Your instructions:
Set down word for word each line from the start of the listing through the line that contains "1. ATP:oxaloacetate carboxy-lyase", both included.
════════════════════
One subsystem of Lactobacillus rhamnosus strain ASCC 3018 (Tjmoutinho/Lactobacillus), a genome-scale metabolic model of Lacticaseibacillus rhamnosus: 23 reactions and 34 genes.
The model file names no subsystems; reactions are grouped by the subsystem or pathway that their identifiers have in BiGG, VMH, KEGG or MetaCyc.

1. ATP:oxaloacetate carboxy-lyase (transphosphorylating;phosphoenolpyruvate-forming), EC 4.1.1.49
   ATP + Oxaloacetate -> ADP + CO2 + Phosphoenolpyruvate  (cytosol)
   Genes: 47715_._208_._peg_._830

2. ITP:oxaloacetate carboxy-lyase (adding ITP; phosphoenolpyruvate-forming), EC 4.1.1.32
   Oxaloacetate + ITP <-> CO2 + Phosphoenolpyruvate + IDP  (cytosol)
   Genes: 47715_._208_._peg_._621

3. ATP:pyruvate 2-O-phosphotransferase, EC 2.7.1.40
   ATP + Pyruvate <-> ADP + Phosphoenolpyruvate + H+  (cytosol)
   Genes: 47715_._208_._peg_._1268

4. 2-phospho-D-glycerate hydro-lyase (phosphoenolpyruvate-forming), EC 4.2.1.11
   2-Phospho-D-glycerate <-> H2O + Phosphoenolpyruvate  (cytosol)
   Genes: 47715_._208_._peg_._2285

5. Salicin 6-phosphate glucohydrolase, EC 3.2.1.86
   H2O + Salicin-6P -> beta-D-Glucose 6-phosphate + Saligenin  (cytosol)
   Genes: (47715_._208_._peg_._1924 or 47715_._208_._peg_._2115 or 47715_._208_._peg_._2603 or 47715_._208_._peg_._2878 or 47715_._208_._peg_._2958) or (47715_._208_._peg_._1924 or 47715_._208_._peg_._2115 or 47715_._208_._peg_._2603 or 47715_._208_._peg_._2878 or 47715_._208_._peg_._2958)

6. beta-D-Glucose 6-phosphate ketol-isomerase, EC 5.3.1.9
   beta-D-Glucose 6-phosphate <-> D-fructose-6-phosphate  (cytosol)
   Genes: 47715_._208_._peg_._2141

7. ATP:beta-D-glucose 6-phosphotransferase, EC 2.7.1.1, 2.7.1.2
   ATP + beta-D-Glucose <-> ADP + H+ + beta-D-Glucose 6-phosphate  (cytosol)
   Genes: 47715_._208_._peg_._653

8. alpha-D-Glucose 6-phosphate ketol-isomerase, EC 5.1.3.15, 5.3.1.9
   D-glucose-6-phosphate <-> beta-D-Glucose 6-phosphate  (cytosol)
   Genes: 47715_._208_._peg_._2141

9. D-Glyceraldehyde-3-phosphate:NAD+ oxidoreductase(phosphorylating), EC 1.2.1.12, 1.2.1.59
   NAD + Phosphate + Glyceraldehyde3-phosphate <-> NADH + H+ + 1,3-Bisphospho-D-glycerate  (cytosol)
   Genes: 47715_._208_._peg_._2282

10. ATP:3-phospho-D-glycerate 1-phosphotransferase, EC 2.7.2.3
   ATP + 3-Phosphoglycerate <-> ADP + 1,3-Bisphospho-D-glycerate  (cytosol)
   Genes: 47715_._208_._peg_._2283

11. 3-phospho-D-glycerate 1,2-phosphomutase, EC 5.4.2.1, 5.4.2.4
   H+ + 1,3-Bisphospho-D-glycerate <-> DPG  (cytosol)
   Genes: 47715_._208_._peg_._2260

12. GTP:oxaloacetate carboxy-lyase (adding GTP;phosphoenolpyruvate-forming), EC 4.1.1.32
   Oxaloacetate + GTP -> CO2 + GDP + Phosphoenolpyruvate  (cytosol)
   Genes: 47715_._208_._peg_._621

13. (S)-Lactate:NAD+ oxidoreductase, EC 1.1.1.27
   NAD + L-Lactate <-> NADH + Pyruvate + H+  (cytosol)
   Genes: (47715_._208_._peg_._1214 or 47715_._208_._peg_._175 or 47715_._208_._peg_._245 or 47715_._208_._peg_._379) or (47715_._208_._peg_._1214 or 47715_._208_._peg_._175 or 47715_._208_._peg_._245 or 47715_._208_._peg_._379)

14. pyruvate:thiamin diphosphate acetaldehydetransferase (decarboxylating), EC 1.2.4.1, 2.2.1.6, 4.1.1.1
   Pyruvate + TPP + H+ -> CO2 + 2-Hydroxyethyl-ThPP  (cytosol)
   Genes: 47715_._208_._peg_._1150 or (47715_._208_._peg_._1209 and 47715_._208_._peg_._1210)

15. 2-(alpha-Hydroxyethyl)thiamine diphosphate:lipoamide, EC 1.2.4.1
   Lipoamide + 2-Hydroxyethyl-ThPP <-> TPP + S-Acetyldihydrolipoamide  (cytosol)
   Genes: 47715_._208_._peg_._1209 and 47715_._208_._peg_._1210

16. acetyl-CoA:enzyme N6-(dihydrolipoyl)lysine S-acetyltransferase, EC 2.3.1.12
   Acetyl-CoA + Dihydrolipoamide <-> CoA + S-Acetyldihydrolipoamide  (cytosol)
   Genes: 47715_._208_._peg_._1211 or 47715_._208_._peg_._1212

17. D-glyceraldehyde-3-phosphate aldose-ketose-isomerase, EC 5.3.1.1
   Glyceraldehyde3-phosphate <-> Glycerone-phosphate  (cytosol)
   Genes: 47715_._208_._peg_._1113 or 47715_._208_._peg_._2284

18. D-Glucose-1-phosphate:D-glucose-1-phosphate 6-phosphotransferase, EC 2.7.1.41
   2 H+ + 2 Glucose-1-phosphate <-> D-Glucose + alpha-D-glucose-1,6-biphosphate  (cytosol)
   Genes: 47715_._208_._peg_._2464 or 47715_._208_._peg_._347

19. D-glucose 1-epimerase, EC 5.1.3.3
   D-Glucose <-> beta-D-Glucose  (cytosol)
   Genes: 47715_._208_._peg_._422 or 47715_._208_._peg_._798

20. Arbutin 6-phosphate glucohydrolase, EC 3.2.1.86
   H2O + Arbutin-6P -> Quinol + beta-D-Glucose 6-phosphate  (cytosol)
   Genes: (47715_._208_._peg_._1924 or 47715_._208_._peg_._2115 or 47715_._208_._peg_._2603 or 47715_._208_._peg_._2878 or 47715_._208_._peg_._2958) or (47715_._208_._peg_._1924 or 47715_._208_._peg_._2115 or 47715_._208_._peg_._2603 or 47715_._208_._peg_._2878 or 47715_._208_._peg_._2958)

21. 2-Phospho-D-glycerate 2,3-phosphomutase, EC 5.4.2.1, 5.4.2.11, 5.4.2.12
   2-Phospho-D-glycerate <-> 3-Phosphoglycerate  (cytosol)
   Genes: 47715_._208_._peg_._1881 or 47715_._208_._peg_._889

22. Ethanol:NAD+ oxidoreductase, EC 1.1.1.1, 1.1.1.71
   NAD + Ethanol <-> NADH + H+ + Acetaldehyde  (cytosol)
   Genes: (47715_._208_._peg_._1374 or 47715_._208_._peg_._327) or (47715_._208_._peg_._1374 or 47715_._208_._peg_._327)

23. alpha-D-Glucose 1-phosphate 1,6-phosphomutase, EC 5.4.2.2, 5.4.2.5
   Glucose-1-phosphate <-> D-glucose-6-phosphate  (cytosol)
   Genes: 47715_._208_._peg_._2297

Genes: 47715_._208_._peg_._830, 47715_._208_._peg_._1209, 47715_._208_._peg_._1210, 47715_._208_._peg_._621, 47715_._208_._peg_._1268, 47715_._208_._peg_._1924, 47715_._208_._peg_._2115, 47715_._208_._peg_._2603, 47715_._208_._peg_._2878, 47715_._208_._peg_._2958, 47715_._208_._peg_._2282, 47715_._208_._peg_._2141, 47715_._208_._peg_._1214, 47715_._208_._peg_._175, 47715_._208_._peg_._245, 47715_._208_._peg_._379, 47715_._208_._peg_._1113, 47715_._208_._peg_._2284, 47715_._208_._peg_._1211, 47715_._208_._peg_._1212, 47715_._208_._peg_._653, 47715_._208_._peg_._2464, 47715_._208_._peg_._347, 47715_._208_._peg_._2283, 47715_._208_._peg_._1881, 47715_._208_._peg_._889, 47715_._208_._peg_._1374, 47715_._208_._peg_._327, 47715_._208_._peg_._1150, 47715_._208_._peg_._2285, 47715_._208_._peg_._2260, 47715_._208_._peg_._2297, 47715_._208_._peg_._422, 47715_._208_._peg_._798

Subsystem: Glycolysis / Gluconeogenesis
════════════════════
Written solution:
One subsystem of Lactobacillus rhamnosus strain ASCC 3018 (Tjmoutinho/Lactobacillus), a genome-scale metabolic model of Lacticaseibacillus rhamnosus: 23 reactions and 34 genes.
The model file names no subsystems; reactions are grouped by the subsystem or pathway that their identifiers have in BiGG, VMH, KEGG or MetaCyc.

1. ATP:oxaloacetate carboxy-lyase (transphosphorylating;phosphoenolpyruvate-forming), EC 4.1.1.49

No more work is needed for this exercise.